Écrit par : Maman psychomot | 03/02/2013

oui tu as raison. Je pense que si on se remet sans cesse en question et qu'on essaie de comprendre les choix de son enfant, la relation peut rester positive. Peut-être devrais-je essayer d'insuffler ça dans la relation avec mes parents...

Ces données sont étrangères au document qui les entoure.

# Galactitol and Galactonate Degradation (SMP0401510)

Organism: Escherichia coli (strain B / REL606)
Category: Metabolite Pathway / Metabolic
Propagated by homology from SMP0000840

## Summary
Escherichia coli can solely use D-galactonate as a carbon and energy source. The initial step, after the transport of galactonic acid into the cell is the dehydration of D-galactonate to 2-dehydro-3-deoxy-D-galactonate by D-galactonate dehydratase. Subsequent phosphorylation by 2-dehydro-3-deoxygalactonate kinase and aldol cleavage by 2-oxo-3-deoxygalactonate 6-phosphate aldolase produces pyruvate and D-glyceraldehyde-3-phosphate, which enter central metabolism. Galactitol can also be utilized by E. coli K-12 as the sole source of carbon and energy. Each enters the cell via a specific phosphotransferase system, so the first intracellular species is D-galactitol-1-phosphate or D-galactitol-6-phosphate, which are identical. This sugar alcohol phosphate becomes the substrate for a dehydrogenase that oxidizes its 2-alcohol group to a keto group. Galactitol-1-phosphate is dehydrogenated to tagatose-6-phosphate which is then acted on by a kinase and an aldose and eventually is converted to glycolysis intermediates.
Fructose and mannose metabolism in Escherichia coli O104 H4 str ON2010
Subsystem of AGORA2 Escherichia coli O104 H4 str ON2010, a genome-scale metabolic model of Escherichia coli O104 H4 str ON2010, version 2.01. It holds 33 reactions and 52 genes.

1. Alditol:NADP+ 1-oxidoreductase
   Glycitol + NADP+ <=> Aldose + H+ + NADPH  (cytosol)
   Genes: WP_001058807.1

2. Alditol:NAD+ 1-oxidoreductase
   Glycitol + NAD+ <=> Aldose + H+ + NADH  (cytosol)
   Genes: WP_001058807.1

3. alpha-D-Glucose:NADP+ 1-oxidoreductase
   NADP+ + D-glucitol <=> D-glucose + H+ + NADPH  (cytosol)
   Genes: WP_001058807.1

4. xylose isomerase, EC 5.3.1.5
   D-glucose <=> D-Fructose  (cytosol)
   Genes: (O77_RS0120340 or WP_001149592.1) or (WP_000789986.1 or O77_RS0122730)

5. D-Fructose 2-phosphate phosphatase
   beta-D-Fructose 2-phosphate + H2O <=> D-Fructose + H+ + phosphate  (cytosol)
   Genes: WP_001299673.1

6. Hexokinase (D-Fructose:ATP), EC 2.7.1.1, 2.7.1.4
   ATP + D-Fructose => ADP + D-Fructose 6-phosphate + H+  (cytosol)

7. ADP:D-fructose-6-phosphate 1-phosphotransferase
   ADP + D-Fructose 6-phosphate <=> AMP + D-Fructose 1,6-bisphosphate + H+  (cytosol)
   Genes: O77_RS0124205 or WP_001300603.1 or WP_000160872.1 or WP_000350265.1 or O77_RS0121335

8. mannitol-1-phosphate 5-dehydrogenase, EC 1.1.1.17
   D-Mannitol 1-phosphate + NAD+ <=> D-Fructose 6-phosphate + H+ + NADH  (cytosol)
   Genes: (WP_000645424.1 or WP_071525581.1 or WP_071524575.1 or O77_RS0120540) or (WP_071524575.1 or O77_RS0120540 or WP_071525581.1 or WP_000645424.1)

9. Mannose-6-Phosphate Isomerase, EC 5.3.1.8
   D-Mannose 6-phosphate <=> D-Fructose 6-phosphate  (cytosol)
   Genes: O77_RS0109065 or WP_001170701.1 or O77_RS0111685

10. sorbitol-6-phosphate dehydrogenase, EC 1.1.1.140
   NAD+ + D-Sorbitol 6-phosphate <=> D-Fructose 6-phosphate + H+ + NADH  (cytosol)
   Genes: O77_RS0115205 or O77_RS0115205

11. Ketohexokinase, EC 2.7.1.3
   ATP + D-Fructose => ADP + D-Fructose 1-phosphate + H+  (cytosol)
   Genes: O77_RS0122470

12. D-Fructose 1-Phosphate D-Glyceraldehyde-3-Phosphate-Lyase, EC 4.1.2.13
   D-Fructose 1-phosphate <=> Dihydroxyacetone phosphate + D-Glyceraldehyde  (cytosol)
   Genes: O77_RS0116415

13. L-fuculose 1-phosphate aldolase, EC 4.1.2.17
   L-Fuculose 1-phosphate <=> Dihydroxyacetone phosphate + (S)-lactaldehyde  (cytosol)
   Genes: O77_RS0115735 or O77_RS0118035

14. Rhamnulose-1-phosphate aldolase, EC 4.1.2.19
   L-Rhamnulose 1-phosphate <=> Dihydroxyacetone phosphate + (S)-lactaldehyde  (cytosol)
   Genes: O77_RS0122085 or WP_001179764.1

15. Triokinase, EC 2.7.1.28
   ATP + D-Glyceraldehyde => ADP + Glyceraldehyde 3-phosphate + H+  (cytosol)
   Genes: WP_001299416.1 or WP_000706355.1 or O77_RS0103100

16. alpha-D-mannosyl-3-phosphoglycerate phosphohydrolase
   2-(alpha-D-Mannosyl)-3-phosphoglycerate + H2O <=> H+ + 2(alpha-D-Mannosyl)-D-glycerate + phosphate  (cytosol)
   Genes: WP_000213425.1

17. ATP:erythritol 4-phosphotransferase
   ATP + Erythritol <=> ADP + D-Erythritol 4-phosphate  (cytosol)
   Genes: WP_000136788.1 or O77_RS0122210

18. Fructose-2, 6-Bisphosphate 2-Phosphatase, EC 3.1.3.46
   beta-D-fructofuranose 2,6-bisphosphate(4-) + H2O => D-Fructose 6-phosphate + phosphate  (cytosol)
   Genes: O77_RS0102940

19. L-fucose isomerase, EC 5.3.1.25
   L-fucose <=> L-fuculose  (cytosol)
   Genes: WP_000724173.1 or O77_RS0115745

20. L-fuculokinase, EC 2.7.1.51
   ATP + L-fuculose => ADP + L-Fuculose 1-phosphate + H+  (cytosol)
   Genes: O77_RS0115750 or WP_000808376.1

21. Fucokinase, EC 2.7.1.52
   ATP + L-fucose => ADP + L-Fucose 1-phosphate + H+  (cytosol)
   Genes: O77_RS0112420 or WP_000091263.1

22. Hexokinase (D-Mannose:ATP), EC 2.7.1.1, 2.7.1.7
   ATP + D-Mannose => ADP + H+ + D-Mannose 6-phosphate  (cytosol)

23. Phosphomannomutase, EC 5.4.2.8
   D-Mannose 1-phosphate <=> D-Mannose 6-phosphate  (cytosol)
   Genes: O77_RS0111675

24. Mannose-1-Phosphate Guanylyltransferase (GDP), EC 2.7.7.22
   GDP + H+ + D-Mannose 1-phosphate => GDP-alpha-D-mannose(2-) + phosphate  (cytosol)
   Genes: O77_RS0111685 or O77_RS0111685

25. GDP-D-Mannose Dehydratase, EC 4.2.1.47
   GDP-alpha-D-mannose(2-) => GDP-4-dehydro-6-deoxy-alpha-D-mannose(2-) + H2O  (cytosol)
   Genes: WP_000048190.1 or O77_RS0111705

26. GDP-L-Fucose Synthase, EC 1.1.1.271
   GDP-4-dehydro-6-deoxy-alpha-D-mannose(2-) + H+ + NADPH => GDP-L-fucose(2-) + NADP+  (cytosol)
   Genes: O77_RS0111700

27. Alpha-galactosidase (EC 3.2.1.22)
   H2O + mannotriose (beta-1,4) <=> D-Galactose + Melibiose  (cytosol)
   Genes: O77_RS0123210

28. mannitol 1 phosphatase
   H2O + D-Mannitol 1-phosphate => D-Mannitol + phosphate  (cytosol)
   Genes: O77_RS0105925

29. L-rhamnose isomerase, EC 5.3.1.14
   L-Rhamnose <=> L-Rhamnulose  (cytosol)
   Genes: (O77_RS0122090 or WP_001325794.1) or (O77_RS0122090 or WP_001325794.1)

30. rhamnulokinase, EC 2.7.1.5
   ATP + L-Rhamnulose => ADP + H+ + L-Rhamnulose 1-phosphate  (cytosol)
   Genes: WP_000144118.1 or O77_RS0122095

31. salicylaldehyde:NAD+ oxidoreductase
   H2O + NAD+ + Salicylaldehyde <=> 2 H+ + NADH + Salicylic acid, o-Hydroxybenzoic acid  (cytosol)
   Genes: WP_001289162.1 or O77_RS0119490 or WP_000799956.1

32. L-sorbose 1-phosphate reductase, EC 1.1.1.-
   NADPH + L-Sorbose 1-phosphate <=> NADP+ + D-Sorbitol 6-phosphate  (cytosol)
   Genes: WP_000853220.1

33. Xylitol:NADP+ oxidoreductase, EC 1.1.1.179
   NADP+ + xylitol <=> H+ + NADPH + aldehydo-D-xylose  (cytosol)
   Genes: WP_001058807.1

Genes: O77_RS0124205, WP_001300603.1, WP_000160872.1, WP_000350265.1, O77_RS0121335, WP_001058807.1, WP_000213425.1, WP_001299673.1, WP_000136788.1, O77_RS0122210, O77_RS0116415, O77_RS0102940, WP_000724173.1, O77_RS0115745, O77_RS0115750, WP_000808376.1, O77_RS0115735, O77_RS0118035, O77_RS0112420, WP_000091263.1, O77_RS0111700, WP_000048190.1, O77_RS0111705, O77_RS0122470, WP_000645424.1, WP_071525581.1, WP_071524575.1, O77_RS0120540, O77_RS0111685, O77_RS0109065, WP_001170701.1, O77_RS0123210, O77_RS0105925, O77_RS0111675, O77_RS0122090, WP_001325794.1, WP_000144118.1, O77_RS0122095, O77_RS0122085, WP_001179764.1, O77_RS0115205, WP_001289162.1, O77_RS0119490, WP_000799956.1, WP_000853220.1, WP_001299416.1, WP_000706355.1, O77_RS0103100, O77_RS0120340, WP_001149592.1, WP_000789986.1, O77_RS0122730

Écrit par : working mom | 03/02/2013

La relation enfant/parents n'est pas une fatalité pour le peu qu'on en prenne soin. Enfin je dis ça mais la plus vieille a 2 ans...
Ma mère adore les bébés et a donc été très maternante avec moi, le souci c'est qu'en grandissant, on ne l'intéresse plus. Pour preuve, elle m'a rendu un carton plein de mes photos d'enfance pour "faire le vide" chez elle. Merci maman... Ca m'énerve de la voir aujourd'hui couver mes enfants car je sais que ça va se répéter. Mon père, quant à lui, est très égoïste: non seulement il ne pense qu'à lui mais en plus, on est obligé de faire ce qu'il nous demande sous peine de représailles (il nous demande un service mais on sait que si on ne lui rend pas, il nous le fera payer un jour ou l'autre). Ses cadeaux ne se font jamais sans arrière-pensée.
Du coup, moins je les vois, mieux je me porte, mais des fois, je me dis que c'est grâce à leurs défauts que j'ai appris à me débrouiller toute seule et à ne rien demander à personne. Mon mari, qui a eu des parents aux petits soins, est incapable de s'occuper du moindre papier administratif et se trouve vite perdu face à ses responsabilités...

Écrit par : Cleophis | 03/02/2013

c'est vrai que les défauts de nos parents peuvent devenir un atout. Par exemple ma mère étant colérique et mythomane, j'essaie de rester le plus calme possible et j'ai en horreur le mensonge, m’efforçant d'être le plus honnête possible.